Porcelain representation of a past life - summer art 2010
This piece speaks of life, death and universal oneness. The inside of the masks, painted with cobalt blue, were created from a porcelain likeness of myself. This porcelain likeness is similar to the death masks made for centuries (to their greatest extent in the 20th century) of famous personages. All three masks were created from the image of my face—my “death mask”—and are therefore united in their creation by a common element: me.
The external features of the mask were created from past-life retrogressions I performed. They represent different cultures in differing periods of time. They are meant to represent a universal oneness between cultures.
The metal armature represents the flowing nature of time. Metaphysically all time is happening at the present moment—there is no linear time. The metal armature combines and holds the various representations of differing cultures through time. Its circular nature evokes the image of a whirlwind of time that is ever-present.
In a broader sense I speak of the decline of the American empire (the death) and what I see as the solution to our current cultural, economic, geographic, political, and ecological woes—a focus on the oneness that we, in all cultures share. All cultures, societies and times have common threads even beyond the most common of all—we are all humans living on this earth. Cultures throughout history have shared inventions, discoveries, and even styles despite being geographically, politically and socio-culturally worlds apart.
I seek to investigate and explore these common attributes in my ever-present hope to strive for world peace, both in my heart, and in its expression in the broader society as a whole.
Minotaur Thinker - May 2010
The Minotaur Thinker, combines inspiration from Rodin’s prominent sculptural piece, The Thinker, with newly emerging revelations of ancient wisdom, rediscovery of ancient spiritual art and practices, and my own spiritual contemplations. Contemporary thinking, research and writing has re-established the truthful spiritual nature of what has, since Greek times, been called the “Minotaur.” Ancient cave paintings place this half-man/half bison as a goer-between-worlds or Shaman (many ancient caves contain Shaman or Minotaur paintings and drawings). Analysis reveals that ancient Greeks, in an effort to destroy the culture of defeated Crete, defamed this once-Spiritual figure by denigrating it to something wicked (Dancing at the Edge of Death: The Origins of the Labyrinth in the Paleolithic, Lorimer, 2009). Pagan Roman and then Christian culture continued this wrongful interpretation by placing the Minotaur as a devil in the pit of a labyrinth. The once-spiritual labyrinth design, which is also undergoing a revival (even the Grotto in Portland is building one), became associated with “hell.”

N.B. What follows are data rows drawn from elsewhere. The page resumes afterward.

A KEGG organism pathway
Organism: Antarctobacter heliothermus (Prokaryotes > Bacteria > Alphaproteobacteria > Antarctobacter)

[Reactions]
  Homogentisate => 4-Maleylacetoacetate. Homogentisate + Oxygen <=> 4-Maleylacetoacetate (R02519, EC 1.13.11.5). Catalysed by homogentisate 1,2-dioxygenase: hmgA (ANTHELSMS3_02401).
  4-Maleylacetoacetate <=> 4-Fumarylacetoacetate (R03181, EC 5.2.1.2). Catalysed by maleylacetoacetate isomerase: nagL (ANTHELSMS3_02402).
  4-Fumarylacetoacetate => Fumarate + Acetoacetate. Acetoacetate + Fumarate <=> 4-Fumarylacetoacetate + H2O (R01364, EC 3.7.1.2). Catalysed by fumarylacetoacetase: ANTHELSMS3_02400.
  Acrylonitrile => Acrylamide. Acrylamide <=> Acrylonitrile + H2O (R05379, EC 4.2.1.84). Catalysed by nitrile hydratase subunit alpha: ANTHELSMS3_04293; nitrile hydratase subunit beta: nthB (ANTHELSMS3_04292).
  Acrylamide => Acrylic acid. Acrylic acid + Ammonia <=> Acrylamide + H2O (R05551, EC 3.5.1.4). Catalysed by amidase: ANTHELSMS3_00409, ANTHELSMS3_01542, ANTHELSMS3_04650.
  3-Vinylcatechol => 2-Hydroxy-6-oxoocta-2,4,7-trienoate. 3-Vinylcatechol + Oxygen <=> 2-Hydroxy-6-oxoocta-2,4,7-trienoate (R05404, EC 1.13.11.2). Catalysed by catechol 2,3-dioxygenase: catE (ANTHELSMS3_01984).
  Phenylacetonitrile => 2-Phenylacetamide. Phenylacetonitrile + H2O <=> 2-Phenylacetamide (R07854, EC 4.2.1.84). Catalysed by nitrile hydratase subunit alpha: ANTHELSMS3_04293; nitrile hydratase subunit beta: nthB.
  2-Phenylacetamide => Phenylacetic acid. 2-Phenylacetamide + H2O <=> Phenylacetic acid + Ammonia (R02540, EC 3.5.1.4). Catalysed by amidase: ANTHELSMS3_00409, ANTHELSMS3_01542, ANTHELSMS3_04650.

This pathway is Styrene degradation - Antarctobacter heliothermus.
KEGG pathway aht00643
Class: Metabolism > Xenobiotics biodegradation and metabolism
A KEGG organism pathway
Organism: Coprothermobacter proteolyticus (Prokaryotes > Bacteria > Coprothermobacterota > Coprothermobacter)

Genes
COPRO5265_1143: N-acetylmuramoyl-L-alanine amidase [K01448; EC 3.5.1.28]
COPRO5265_1300: DO serine protease [K04771; EC 3.4.21.107]

The pathway described above: Cationic antimicrobial peptide (CAMP) resistance - Coprothermobacter proteolyticus
KEGG pathway cpo01503
Class: Human Diseases > Drug resistance: antimicrobial

Cationic antimicrobial peptides (CAMPs) play an important role in host defense against microbial infection and are key components of the innate immune response. These are found among all classes of life ranging from prokaryotes to humans. In addition to the natural peptides, thousands of synthetic variants have been produced. CAMPs weaken the integrity of the bacterial inner and outer membranes and subsequently kill bacterial cells. On the other hand, bacteria have developed a number of mechanisms against CAMPs. These resistance mechanisms include decreased affinity to CAMPs by substitution of anionic cell surface constituents with cationic molecules; biosynthesis and crosslinking of cell envelope components; external trapping mechanisms that bind or neutralize the CAMPs by direct secretion of proteins, or the release of CAMPs binding molecules from the host cell surface; membrane efflux pumps; and production of peptidases.

Related pathways
Amino sugar and nucleotide sugar metabolism; Two-component system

Auguste Rodin created a plaster version of the sculpture entitled “The Thinker” in 1880 for the Musée des Arts Décoratifs in Paris. His inspiration was The Inferno (Hell) of Dante’s Divine Comedy. The Thinker was meant to represent the poet, Dante, contemplating the gates of hell. It, along with other sculptures, were meant to adorn the door and entranceway of the museum. This door was never made and The Thinker, finally cast in bronze in 1902, was first placed in front of Panthéon in 1906 and then in front of the Rodin Museum. Numerous bronze copies have since been recreated and placed in many cities around the world. One sits in front of the Detroit Institute of Arts, which I saw many times in my youth.

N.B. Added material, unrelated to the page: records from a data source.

A KEGG organism pathway
Organism: Blautia pseudococcoides (Prokaryotes > Bacteria > Clostridia > Blautia)

Reaction sequence 1:
Step 1: L-Serine => O-Acetyl-L-serine. L-Serine + Acetyl-CoA <=> O-Acetyl-L-serine + CoA (R00586, EC 2.3.1.30). Catalysed by serine O-acetyltransferase: A4V09_12585.
Step 2: O-Acetyl-L-serine + Hydrogen sulfide => L-Cysteine. O-Acetyl-L-serine + Hydrogen sulfide <=> L-Cysteine + Acetate (R00897, EC 2.5.1.47). Catalysed by cysteine synthase: A4V09_11440, A4V09_21485.

Further reactions:
3'-Phosphoadenylyl sulfate => Adenylyl sulfate. 3'-Phosphoadenylyl sulfate + H2O <=> Adenylyl sulfate + Orthophosphate (R00508, EC 3.1.3.7). Catalysed by bifunctional oligoribonuclease and PAP phosphatase NrnA: A4V09_11650.
Thiosulfate => Sulfite. Thiosulfate + Cyanide ion <=> Sulfite + Thiocyanate (R01931, EC 2.8.1.1). Catalysed by thiosulfate sulfurtransferase: A4V09_00245.
L-Homoserine => O-Succinyl-L-homoserine. Succinyl-CoA + L-Homoserine <=> CoA + O-Succinyl-L-homoserine (R01777, EC 2.3.1.46). Catalysed by homoserine O-succinyltransferase/O-acetyltransferase: A4V09_02960, A4V09_11165.

The pathway described above: Sulfur metabolism - Blautia pseudococcoides
KEGG pathway byl00920
Class: Metabolism > Energy metabolism

Modules complete in this genome:
Cysteine biosynthesis, serine => cysteine (M00021)
# BGIOSGA004888 targets

Organism: Oryza sativa Indica Group
Source: PlantRegMap
Method: promoter scan with the factor's binding motif, no further support

Genes with the motif in their promoter (370):
BGIOSGA000253 BGIOSGA000254 BGIOSGA000298 BGIOSGA000303 BGIOSGA000535 BGIOSGA000666 BGIOSGA000869 BGIOSGA001083 BGIOSGA001216 BGIOSGA001457 BGIOSGA001628 BGIOSGA001692 BGIOSGA001830 BGIOSGA002119 BGIOSGA002167 BGIOSGA002264 BGIOSGA002606 BGIOSGA002752 BGIOSGA002816 BGIOSGA002854 BGIOSGA002999 BGIOSGA003019 BGIOSGA003032 BGIOSGA003070 BGIOSGA003132
BGIOSGA003254 BGIOSGA003350 BGIOSGA003703 BGIOSGA003946 BGIOSGA003966 BGIOSGA004003 BGIOSGA004209 BGIOSGA004223 BGIOSGA004316 BGIOSGA004485 BGIOSGA004647 BGIOSGA004665 BGIOSGA004871 BGIOSGA004940 BGIOSGA005047 BGIOSGA005059 BGIOSGA005106 BGIOSGA005267 BGIOSGA005289 BGIOSGA005362 BGIOSGA005388 BGIOSGA005463 BGIOSGA005747 BGIOSGA005874 BGIOSGA005884
BGIOSGA006111 BGIOSGA006174 BGIOSGA006346 BGIOSGA006654 BGIOSGA006660 BGIOSGA006719 BGIOSGA006744 BGIOSGA006834 BGIOSGA007255 BGIOSGA007277 BGIOSGA007337 BGIOSGA007563 BGIOSGA007607 BGIOSGA007633 BGIOSGA007645 BGIOSGA007683 BGIOSGA007686 BGIOSGA007876 BGIOSGA007892 BGIOSGA007925 BGIOSGA007963 BGIOSGA008009 BGIOSGA008047 BGIOSGA008104 BGIOSGA008124
BGIOSGA008150 BGIOSGA008152 BGIOSGA008201 BGIOSGA008248 BGIOSGA008310 BGIOSGA008346 BGIOSGA008775 BGIOSGA008842 BGIOSGA008894 BGIOSGA009048 BGIOSGA009100 BGIOSGA009154 BGIOSGA009330 BGIOSGA009445 BGIOSGA009472 BGIOSGA009474 BGIOSGA009499 BGIOSGA009529 BGIOSGA009738 BGIOSGA009757 BGIOSGA009837 BGIOSGA010071 BGIOSGA010072 BGIOSGA010168 BGIOSGA010171
BGIOSGA010219 BGIOSGA010220 BGIOSGA010544 BGIOSGA010560 BGIOSGA010708 BGIOSGA010831 BGIOSGA011015 BGIOSGA011023 BGIOSGA011105 BGIOSGA011216 BGIOSGA011424 BGIOSGA011456 BGIOSGA011541 BGIOSGA011639 BGIOSGA011838 BGIOSGA011991 BGIOSGA012024 BGIOSGA012054 BGIOSGA012137 BGIOSGA012222 BGIOSGA012226 BGIOSGA012245 BGIOSGA012494 BGIOSGA012495 BGIOSGA012571
BGIOSGA012581 BGIOSGA012638 BGIOSGA012712 BGIOSGA012721 BGIOSGA012733 BGIOSGA012758 BGIOSGA012850 BGIOSGA012994 BGIOSGA013113 BGIOSGA013297 BGIOSGA013377 BGIOSGA013473 BGIOSGA013512 BGIOSGA013513 BGIOSGA013677 BGIOSGA013716 BGIOSGA013800 BGIOSGA013890 BGIOSGA013891 BGIOSGA013934 BGIOSGA014160 BGIOSGA014184 BGIOSGA014215 BGIOSGA014261 BGIOSGA014469
BGIOSGA014504 BGIOSGA014578 BGIOSGA014757 BGIOSGA015024 BGIOSGA015095 BGIOSGA015101 BGIOSGA015179 BGIOSGA015186 BGIOSGA015274 BGIOSGA015279 BGIOSGA015294 BGIOSGA015315 BGIOSGA015341 BGIOSGA015360 BGIOSGA015427 BGIOSGA015563 BGIOSGA015615 BGIOSGA015654 BGIOSGA015764 BGIOSGA015804 BGIOSGA015806 BGIOSGA015968 BGIOSGA016369 BGIOSGA016631 BGIOSGA016829
BGIOSGA016904 BGIOSGA016982 BGIOSGA017070 BGIOSGA017192 BGIOSGA017354 BGIOSGA017403 BGIOSGA017833 BGIOSGA018500 BGIOSGA018556 BGIOSGA018725 BGIOSGA018829 BGIOSGA018865 BGIOSGA019058 BGIOSGA019128 BGIOSGA019133 BGIOSGA019802 BGIOSGA019886 BGIOSGA019994 BGIOSGA020007 BGIOSGA020101 BGIOSGA020124 BGIOSGA020272 BGIOSGA020366 BGIOSGA020780 BGIOSGA020784
BGIOSGA020823 BGIOSGA020834 BGIOSGA020873 BGIOSGA021031 BGIOSGA021105 BGIOSGA021123 BGIOSGA021299 BGIOSGA021606 BGIOSGA021732 BGIOSGA022059 BGIOSGA022432 BGIOSGA022732 BGIOSGA022740 BGIOSGA022786 BGIOSGA022941 BGIOSGA023003 BGIOSGA023058 BGIOSGA023182 BGIOSGA023256 BGIOSGA023731 BGIOSGA024030 BGIOSGA024211 BGIOSGA024232 BGIOSGA024297 BGIOSGA024310
BGIOSGA024339 BGIOSGA024446 BGIOSGA024598 BGIOSGA024642 BGIOSGA024680 BGIOSGA024688 BGIOSGA024740 BGIOSGA024794 BGIOSGA025037 BGIOSGA025105 BGIOSGA025179 BGIOSGA025372 BGIOSGA025591 BGIOSGA025592 BGIOSGA025622 BGIOSGA025779 BGIOSGA025794 BGIOSGA025849 BGIOSGA025940 BGIOSGA026021 BGIOSGA026060 BGIOSGA026485 BGIOSGA026529 BGIOSGA026751 BGIOSGA026800
BGIOSGA027018 BGIOSGA027107 BGIOSGA027180 BGIOSGA027213 BGIOSGA027239 BGIOSGA027302 BGIOSGA027492 BGIOSGA027505 BGIOSGA027587 BGIOSGA027676 BGIOSGA027866 BGIOSGA028110 BGIOSGA028426 BGIOSGA028441 BGIOSGA028474 BGIOSGA028506 BGIOSGA028507 BGIOSGA028654 BGIOSGA028674 BGIOSGA028756 BGIOSGA029128 BGIOSGA029473 BGIOSGA029492 BGIOSGA029638 BGIOSGA029668
BGIOSGA029715 BGIOSGA029846 BGIOSGA029975 BGIOSGA030023 BGIOSGA030135 BGIOSGA030146 BGIOSGA030240 BGIOSGA030394 BGIOSGA030562 BGIOSGA030737 BGIOSGA030810 BGIOSGA030820 BGIOSGA030856 BGIOSGA030864 BGIOSGA030898 BGIOSGA031468 BGIOSGA031606 BGIOSGA031782 BGIOSGA031936 BGIOSGA032123 BGIOSGA032250 BGIOSGA032265 BGIOSGA032400 BGIOSGA032425 BGIOSGA032480
BGIOSGA032626 BGIOSGA032697 BGIOSGA032716 BGIOSGA032831 BGIOSGA032965 BGIOSGA033427 BGIOSGA033463 BGIOSGA033621 BGIOSGA033628 BGIOSGA033806 BGIOSGA033942 BGIOSGA034015 BGIOSGA034099 BGIOSGA034135 BGIOSGA034181 BGIOSGA034356 BGIOSGA034392 BGIOSGA034446 BGIOSGA034708 BGIOSGA035057 BGIOSGA035099 BGIOSGA035236 BGIOSGA035267 BGIOSGA035565 BGIOSGA035664
BGIOSGA035668 BGIOSGA035884 BGIOSGA036151 BGIOSGA036175 BGIOSGA036210 BGIOSGA036407 BGIOSGA036485 BGIOSGA036562 BGIOSGA036581 BGIOSGA036582 BGIOSGA036588 BGIOSGA036890 BGIOSGA037127 BGIOSGA037205 BGIOSGA037220 BGIOSGA037317 BGIOSGA037463 BGIOSGA038000 BGIOSGA038074 BGIOSGA038144 BGIOSGA038225 BGIOSGA038357 BGIOSGA038397 BGIOSGA038440 BGIOSGA038552
BGIOSGA038577 BGIOSGA038674 BGIOSGA038731 BGIOSGA038736 BGIOSGA038843 BGIOSGA039055 BGIOSGA039189 BGIOSGA039332 BGIOSGA039421 BGIOSGA039508 BGIOSGA039699 BGIOSGA039745 BGIOSGA039809 BGIOSGA039840 BGIOSGA039844 BGIOSGA039975 BGIOSGA040458 BGIOSGA040465 BGIOSGA040550 BGIOSGA040595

The Minotaur Thinker reinterprets Rodin’s sculpture and repairs the historic significance of the Minotaur. Whereas Rodin was inspired by Dante and Dante’s version of hell, I am inspired by a thoroughly contemporary re-exploration of Shamanic practices (Shamanic studies have re-emerged from an eons long slumber with such notable institutions as the San Francisco based Foundation for Shamanic Studies). Instead of a bull, I use an American bison. Instead of “hell,” I reveal the Labyrinth as a meditative journey where ancient shamans traveled between the worlds of the living and the deceased and unborn. Whereas Pablo Picasso and Jackson Pollack (Pasiphaë) re-imagined the Minotaur in painting as a purely sexual beast, I look at the spiritual. By replacing Rodin’s Dante with the Minotaur, I re-empower the ancient Shaman in contemporary sculpture.
Shaman
This is the first of three nearly-life-size images I drew with Vine and Conte charcoal. Animal figures were glued onto the paper similar to Kiki Smith's work (from whom I took inspiration). All three images are on the same sheet of paper.
Shaman II
This is the second image.
Shaman II
This is the third.
NOMISMA IV - SCULPTURE FEB 6 INSTALLATION
Painted plaster coins are connected together by a golden thread representing the connection of monetary ideas and currencies throughout time. Plaster—a common, cheap material—begs the question: who dictates what “money” is worth and how much of it is available? Plaster coins and “Tabula Rasa” are strung together in a circle to represent the Native American concept of wampum—a gift presented at the signing of a treaty or agreement. Once corrupted by European conquerors, I place the history of currency back into a Spiritual construct.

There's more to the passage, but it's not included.